Hold your hand over the open end and shake the flask to loosen the agar.
Pour out the water and agar (into a container – in case a plant falls
out. If not, pour out the water.). Repeat until there are only plants
and no more agar. Take out the plants carefully. You can take them out
several different ways. 1) You can get a "long" piece of metal
and curve the end and "help" the plants to come out. Careful!
You can break off roots. 2) Put in 2 fingers and grasp a leaf. Careful!
You can pull out the centre leaf of a plant.
In
both cases, after a few plants have been removed, it will be easier to
take out the rest.
To
break glass: The easiest way is
to tape masking tape over the whole bottle (including on the bottom)
leaving an untaped ring around the bottom circumference of the bottle.
Wrap the bottle in paper towels. Hit the flask with a hammer where there
is no tape. Your seedlings and the agar can be taken out. BE CAREFUL.
THERE ARE SHARDS OF GLASS.
Plastic
flasks:
You will have to cut these with something really sharp but BE CAREFUL
because you can cut the seedlings as well.
In
either case, you now have the seedlings and the agar. You have to wash
the agar off the seedlings, preferably in some water with a small amount
of fungicide.
We
now have all the seedlings from the flask (one way or the other). I
believe that sphagnum moss is the best medium for seedlings from flask.
I get a 4½" pot, put some styrofoam in the bottom for drainage.
Then, like farmers planting their crops in rows, I put a row of moss on
one side of the pot. Then I take the seedlings one by one and place as
many seedlings as I can fit in one row. I place the lowest leaf just
above the moss. I hold them in place while I put in a second row of
moss. Another row of seedlings and another row of moss. A third (final)

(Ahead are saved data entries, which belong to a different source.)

A KEGG organism pathway
Organism: Campylobacter ureolyticus (Prokaryotes > Bacteria > Campylobacterota > Campylobacter)

## Reaction sequence 1
(1) UMP <=> UDP. ATP + UMP <=> ADP + UDP (R00158, EC 2.7.4.22). Catalysed by uridylate kinase: pyrH (CUREO_0946).
(2) UDP <=> UTP. ATP + UDP <=> ADP + UTP (R00156, EC 2.7.4.6). Catalysed by nucleoside-diphosphate kinase: ndk (CUREO_0158).
(3) UTP => CTP. ATP + UTP + Ammonia <=> ADP + Orthophosphate + CTP (R00571, EC 6.3.4.2). Catalysed by CTP synthase: pyrG (CUREO_0031). Alternatively: ATP + UTP + L-Glutamine + H2O <=> ADP + Orthophosphate + CTP + L-Glutamate (R00573, EC 6.3.4.2). Catalysed by CTP synthase: pyrG.
(4) CTP <=> CDP. ATP + CDP <=> ADP + CTP (R00570, EC 2.7.4.6). Catalysed by nucleoside-diphosphate kinase: ndk.

## Reaction sequence 2
(1) ADP => dADP. dADP + Thioredoxin disulfide + H2O <=> Thioredoxin + ADP (R02017, EC 1.17.4.1). Catalysed by ribonucleoside-diphosphate reductase alpha chain: nrdA (CUREO_0041); ribonucleoside-diphosphate reductase beta chain: nrdB (CUREO_0035).
(2) dADP => dATP. ATP + dADP <=> ADP + dATP (R01137, EC 2.7.4.6). Catalysed by nucleoside-diphosphate kinase: ndk.
(3) New starting compound: GDP => dGDP. dGDP + Thioredoxin disulfide + H2O <=> GDP + Thioredoxin (R02019, EC 1.17.4.1). Catalysed by ribonucleoside-diphosphate reductase alpha chain: nrdA; ribonucleoside-diphosphate reductase beta chain: nrdB.
(4) dGDP => dGTP. ATP + dGDP <=> ADP + dGTP (R01857, EC 2.7.4.6). Catalysed by nucleoside-diphosphate kinase: ndk.
(5) New starting compound: CDP => dCDP. dCDP + Thioredoxin disulfide + H2O <=> Thioredoxin + CDP (R02024, EC 1.17.4.1). Catalysed by ribonucleoside-diphosphate reductase alpha chain: nrdA; ribonucleoside-diphosphate reductase beta chain: nrdB.
(6) dCDP <=> dCTP. ATP + dCDP <=> ADP + dCTP (R02326, EC 2.7.4.6). Catalysed by nucleoside-diphosphate kinase: ndk.
(7) New starting compound: UDP => dUDP. dUDP + Thioredoxin disulfide + H2O <=> Thioredoxin + UDP (R02018, EC 1.17.4.1). Catalysed by ribonucleoside-diphosphate reductase alpha chain: nrdA; ribonucleoside-diphosphate reductase beta chain: nrdB.
(8) dUDP <=> dUTP. ATP + dUDP <=> ADP + dUTP (R02331, EC 2.7.4.6). Catalysed by nucleoside-diphosphate kinase: ndk.

## Reaction sequence 3
(1) L-Glutamine => Carbamoyl phosphate. 2 ATP + L-Glutamine + HCO3- + H2O <=> 2 ADP + Orthophosphate + L-Glutamate + Carbamoyl phosphate (R00575, EC 6.3.5.5). Catalysed by carbamoyl-phosphate synthase large subunit: carB (CUREO_0087).
(2) Carbamoyl phosphate => N-Carbamoyl-L-aspartate. Carbamoyl phosphate + L-Aspartate <=> Orthophosphate + N-Carbamoyl-L-aspartate (R01397, EC 2.1.3.2). Catalysed by aspartate carbamoyltransferase catalytic subunit: pyrB (CUREO_0958).
(3) N-Carbamoyl-L-aspartate <=> (S)-Dihydroorotate. (S)-Dihydroorotate + H2O <=> N-Carbamoyl-L-aspartate (R01993, EC 3.5.2.3). Catalysed by dihydroorotase: pyrC2 (CUREO_0957).
(4) (S)-Dihydroorotate <=> Orotate. (S)-Dihydroorotate + Quinone <=> Orotate + Hydroquinone (R01868, EC 1.3.5.2). Catalysed by dihydroorotate dehydrogenase: pyrD (CUREO_0893).
(5) Orotate + 5-Phospho-alpha-D-ribose 1-diphosphate <=> Orotidine 5'-phosphate. Orotidine 5'-phosphate + Diphosphate <=> Orotate + 5-Phospho-alpha-D-ribose 1-diphosphate (R01870, EC 2.4.2.10). Catalysed by orotate phosphoribosyltransferase: pyrE (CUREO_1671).
(6) Orotidine 5'-phosphate => UMP. Orotidine 5'-phosphate <=> UMP + CO2 (R00965, EC 4.1.1.23). Catalysed by orotidine-5'-phosphate decarboxylase: pyrF (CUREO_1672).

## Reaction sequence 4
(1) UDP => dUDP. Reaction R02018 (nrdA, nrdB), as in step 7 of reaction sequence 2.
(2) dUDP <=> dUTP. Reaction R02331 (ndk), as in step 8 of reaction sequence 2.
(3) dUTP => dUMP. Reaction R02100. No gene of this genome is placed on this step.
(4) dUMP => dTMP. 5,10-Methylenetetrahydrofolate + dUMP + NADPH + H+ <=> Tetrahydrofolate + dTMP + NADP+ (R06613, EC 2.1.1.148). Catalysed by thymidylate synthase (FAD): thyX (CUREO_1669).
(5) dTMP => dTDP. ATP + dTMP <=> ADP + dTDP (R02094, EC 2.7.4.9). Catalysed by dTMP kinase: tmk (CUREO_0619).
(6) dTDP <=> dTTP. ATP + dTDP <=> ADP + dTTP (R02093, EC 2.7.4.6). Catalysed by nucleoside-diphosphate kinase: ndk.

## Further reactions
3-Oxopropanoate => 3-Hydroxypropanoate. 3-Hydroxypropanoate + NADP+ <=> 3-Oxopropanoate + NADPH + H+ (R09289, EC 1.1.1.-). Catalysed by 3-hydroxy acid dehydrogenase / malonic semialdehyde reductase: CUREO_0857.
Uracil => UMP. UMP + Diphosphate <=> Uracil + 5-Phospho-alpha-D-ribose 1-diphosphate (R00966, EC 2.4.2.9). Catalysed by uracil phosphoribosyltransferase: upp (CUREO_0234).
UMP => Uridine. UMP + H2O <=> Uridine + Orthophosphate (R00963, EC 3.1.3.5). Catalysed by 5'/3'-nucleotidase: surE (CUREO_1584).
dUMP => dUDP. ATP + dUMP <=> ADP + dUDP (R02098, EC 2.7.4.9). Catalysed by dTMP kinase: tmk.
dUMP => Deoxyuridine. dUMP + H2O <=> Deoxyuridine + Orthophosphate (R02102, EC 3.1.3.5). Catalysed by 5'/3'-nucleotidase: surE.
dTMP => Thymidine. dTMP + H2O <=> Thymidine + Orthophosphate (R01569, EC 3.1.3.5). Catalysed by 5'/3'-nucleotidase: surE.
dTTP => dTMP. dTTP + H2O <=> dTMP + Diphosphate (R11323, EC 3.6.1.-). Catalysed by nucleoside triphosphate pyrophosphatase: maf (CUREO_0585).
UTP => UMP. UTP + H2O <=> UMP + Diphosphate (R00662, EC 3.6.1.-). Catalysed by nucleoside triphosphate pyrophosphatase: maf.
UTP => dUTP. UTP + Formate <=> dUTP + CO2 + H2O (R11635, EC 1.1.98.6). Catalysed by ribonucleoside-triphosphate reductase (formate): nrdD2 (CUREO_0038).
CTP => CMP. CTP + H2O <=> CMP + Diphosphate (R00515, EC 3.6.1.-). Catalysed by nucleoside triphosphate pyrophosphatase: maf.
CMP => Cytidine. CMP + H2O <=> Cytidine + Orthophosphate (R00511, EC 3.1.3.5). Catalysed by 5'/3'-nucleotidase: surE.
dCMP => Deoxycytidine. dCMP + H2O <=> Deoxycytidine + Orthophosphate (R01664, EC 3.1.3.5). Catalysed by 5'/3'-nucleotidase: surE.
2'-Deoxy-5-hydroxymethylcytidine-5'-diphosphate => 2'-Deoxy-5-hydroxymethylcytidine-5'-triphosphate. 2'-Deoxy-5-hydroxymethylcytidine-5'-diphosphate + ATP <=> 2'-Deoxy-5-hydroxymethylcytidine-5'-triphosphate + ADP (R00139, EC 2.7.4.6). Catalysed by nucleoside-diphosphate kinase: ndk.
dCTP => dUTP. dCTP + H2O <=> dUTP + Ammonia (R02325, EC 3.5.4.13). Catalysed by dCTP deaminase: dcd (CUREO_0209).
CTP => dCTP. CTP + Formate <=> dCTP + CO2 + H2O (R11636, EC 1.1.98.6). Catalysed by ribonucleoside-triphosphate reductase (formate): nrdD2.
3'-UMP => Uridine. 3'-UMP + H2O <=> Uridine + Orthophosphate (R01877, EC 3.1.3.6). Catalysed by 5'/3'-nucleotidase: surE.
3'-CMP => Cytidine. 3'-CMP + H2O <=> Cytidine + Orthophosphate (R02370, EC 3.1.3.6). Catalysed by 5'/3'-nucleotidase: surE.

Name of this pathway: Pyrimidine metabolism - Campylobacter ureolyticus
KEGG pathway cure00240
Class: Metabolism > Nucleotide metabolism

## Modules complete in this genome
Pyrimidine ribonucleotide biosynthesis, UMP => UDP/UTP,CDP/CTP (M00052)
Deoxyribonucleotide biosynthesis, ADP/GDP/CDP/UDP => dATP/dGTP/dCTP/dUTP (M00053)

row of seedlings and a last row of moss. You will end up with 4 rows of
moss and three rows of seedlings.
I
leave the compot out in the room air for an hour or so – until the
leaves START to go limp at the tips. (Depending on the roots, the
ambient humidity, etc., this could take more or less than 1 hour.)
Then
I place the compot in a ziploc bag. I do not ziploc it, just fold it
over. The next day, I leave the bag open for an hour or until the tips
start to wilt. The day after that, the bag is left open for 2 hours and
so on for about a week. (N.B. The bag is NEVER sealed, only folded
over.) At the end of a week or so, the plants are hardened off. I leave
them in the bag but I fold the top of the bag outward so that there is
good air circulation.
The
plants are re-potted after 4 (yes, that’s right 4!) months and
re-potted again 4 months after that. After the first year, they should
be near blooming size (6-10" leafspread) and many will bloom within
the first year.
I
have had "hands-on" deflasking sessions at different orchid
societies and, a few months later, people come up to me and tell me how
wonderfully their plants are doing.
GOOD
LUCK AND GOOD GROWING!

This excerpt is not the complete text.